Academic literature on the tourism impact of FIFA World Cup events has focused predominantly on host nations. This paper shifts the analytical frame to non-host participating nations, examining the relationship between exceptional on-field performance and measurable increases in tourism demand.

Drawing on secondary tourism statistics, platform search analytics from Skyscanner,Expedia, and TUI, and Google Trends data as a proxy for destination demand intention, this study presents a comparative analysis of three cases: Croatia following its 2018 World Cup final run, Morocco following its historic 2022 semi-final appearance, and Cabo Verde following its 2026 knockout stage qualification as the smallest country ever to reach that stage. In all three cases, a measurable surge in destination searches and, with varying temporal lags, in actual tourist arrivals is documented.

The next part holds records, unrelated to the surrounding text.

Hereditary arterial and articular multiple calcification syndrome
Homo sapiens, Orphanet rare diseases and associated genes

Hereditary arterial and articular multiple calcification syndrome is a very rare genetic vascular disease of autosomal recessive inheritance, described in less than 20 patients to date, characterized by adult-onset (as early as the second decade of life) isolated calcification of the arteries of the lower extremities (including the iliac, femoral, and tibial arteries) as well as the capsule joints of the fingers, wrists, ankles and feet, and that usually manifests with mild paresthesias of the lower extremities, intense joint pain and swelling, and early onset arthritis of affected joints.

Identifier: ORPHA:289601
Parent terms: is a Rare genetic vascular disease

Associated genes (1):
- NT5E (5'-nucleotidase ecto): disease-causing germline mutation(s) (loss of function), PMID:21288095
Organism: Homo sapiens
Source: ChEA3 tissue library, adipose
Content: genes co-expressed with the factor in samples of this tissue

Co-expressed genes (300):
MAZ, ARMC5, ZBTB45, AMPD2, HGS, EDC4, WDR24, SPNS1, RECQL4, U47924.6, ASB6, MGAT2, SLC25A1P5, ATG101, MED27, CACFD1, PRPF31, TMEM256-PLSCR3, ZNF205, CENPN, DLG4, ORAI3, OGFOD2, TGFBR3L, RCN1,
RPS6KB2, GALNT2, CENPBD2P, RCC2, DNASE1L2, FSIP1, KLC2, MRGBP, WDR81, FKBP4, BANP, PPP1R9B, RAB43, RAMACL, FAM187A, CHMP6, FAM86HP, ZNF598, RNF126, AC093724.2, KCTD11, CAPN15, CSNK2A1, SLC4A2, MBLAC1,
CHSY3, TOMM40, RIOX1, PELO, NT5C1B, MAPKBP1, FBXW8, ZSWIM8, DENND2B, FAM86C1P, RCC1, FOXK2, CCNQ, GNPNAT1, KTI12, CCNF, SORD2P, NOP14, CDC42EP3, IER5L, NUTF2, H2BC12, RHOBTB2, PTPN9, EHMT2,
SACK1G, NUDT22, NACC1, CCDC86, ZNF629, SLC22A4, GRAMD1A, H3-7, FBXL22, TUBA1C, TRIOBP, SORD, RP11-10K17.3, E4F1, ALDH3B1, H2BP2, CH17-13I23.3, RAET1G, SCN8A, MICB, SNAPC1, FADD, ZNF574, KIAA1549L, RAB3A,
CCDC183, TMEM102, KDM8, GPSM1, NEURL4, LINC03124, MYADML2, MRPS2, TTLL1, LAPTM4B, SERPINH1, NBDY, CERS2, FTH1P8, SVIL2P, NCDN, ARHGAP39, BAHD1, MYL6B, VARS1, ZNF668, PMM2, PRMT5, FAM216A, ZFTA,
E2F4, GPR162, OVCA2, CHRNA5, SRA1, RAB11FIP5, PRIM2, MROH1, H1-12P, BRD3OS, ORAI1, PPP1R35, SIX5, CNIH2, ATXN7L3, TANGO6, NRXN2, ODF2, DEXI, NAA60, TCF3, ALKBH6, RPL13AP7, SLX1B, FAM86FP,
ADSL, PLCB3, KCTD17, TEN1-CDK3, RPL23AP65, EIF6, TMEM231, MC1R, P3H3, GRAMD1B, KRT8P46, CSNK1G2, ARHGEF18, NCS1, PRRT3, ZNRF2P2, SAP30, MRGPRF, RIN1, AP3D1, MLLT11, CANT1, MRPL36, SPINDOC, SUV39H1,
FAM110A, RP11-27I1.4, FTH1P16, ZFP41, RBM10, RP11-467J12.4, GLYATL1, TECPR2, KIF9, MANEAL, RP1-152L7.5, SAPCD2, MAPK8IP1, C6orf47, FGF14, SLX1A, TM9SF1, ABHD16A, METTL1, BEND3P3, NOMO2, NME2, KRT18P34, CARM1, LIAT1,
RBM4B, ZNF883, CTD-2331H12.8, PTMAP5, RP11-89K11.1, KCTD14, RABEP2, SYNJ2BP-COX16, NAB2, ALX3, XYLT2, UCK2, USP10, AHCY, POLDIP2, RAVER1, IFNWP19, LRRC37A15P, PSD, ADAT3, SLC9A3, CSNK1G1, RP11-264F23.1, TEN1, RP11-464D20.2,
TEKTIP1, HOMER3, TUBA3D, MTHFD1L, EEF1D, MIPEP, U2AF2, PRICKLE1, SCRIB, RP11-104G3.2, ELK1, RUSC1, ATE1OSP, WHR1, TMEM200C, PPP1R37, KATNIP, MYG1, LLGL1, RP11-301M17.1, RNF215, KRT8P47, RPL23AP53, ADAMTS7P4, IRF2BP1,
SEPTIN9, SH3BP1, DHX37, TRAF7, KDM4D, PPP5C, RP11-96L14.7, P4HB, AP2A1, AC108938.5, TBC1D3B, CDIPTOSP, GOLGA2P10, EXO5, TMED7-TICAM2, LRRC74BNL, TUBA1B, TSTD3P, TMEM98, LRRC59, ZKSCAN7, PYY2, KCNMA1, ZNF628, TSSK1B,
BCL7C, FKRP, SENP8, H3P4, HNRNPCP2, MKRN3, NLGN2, SIRT6, PDLIM4, MTA1, TRIM28, AC023908.1, RTL1, RP11-12A20.4, NIBAN2, PPP6R1, SH3GL1, RP11-145E5.5, ARHGDIA, PHKG2, SMURF2P1, DNAAF5, TBL3, MTX1, CTB-75G16.1

Transcription factor: FBXL19 (F-box and leucine rich repeat protein 19)
# regulation of B cell differentiation

Organism: Homo sapiens
Source: miEAA, miRPathDB GO Biological process mature

microRNAs (1):
hsa-miR-127-3p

The paper proposes a Sport-Induced Destination Awareness (SIDA) model that maps the mechanism from televised exposure to search behavior to booking intent, and argues that for countries with low pre-existing destination awareness, a compelling World Cup narrative constitutes a form of nation branding that conventional tourism marketing budgets cannot replicate. Policy implications for destination management organizations in countries with emerging football programs are discussed.

Keywords: nation branding, sports tourism, place branding, FIFA World Cup, destinationawareness, tourism demand, Cabo Verde, Morocco, Croatia

Read the paper here.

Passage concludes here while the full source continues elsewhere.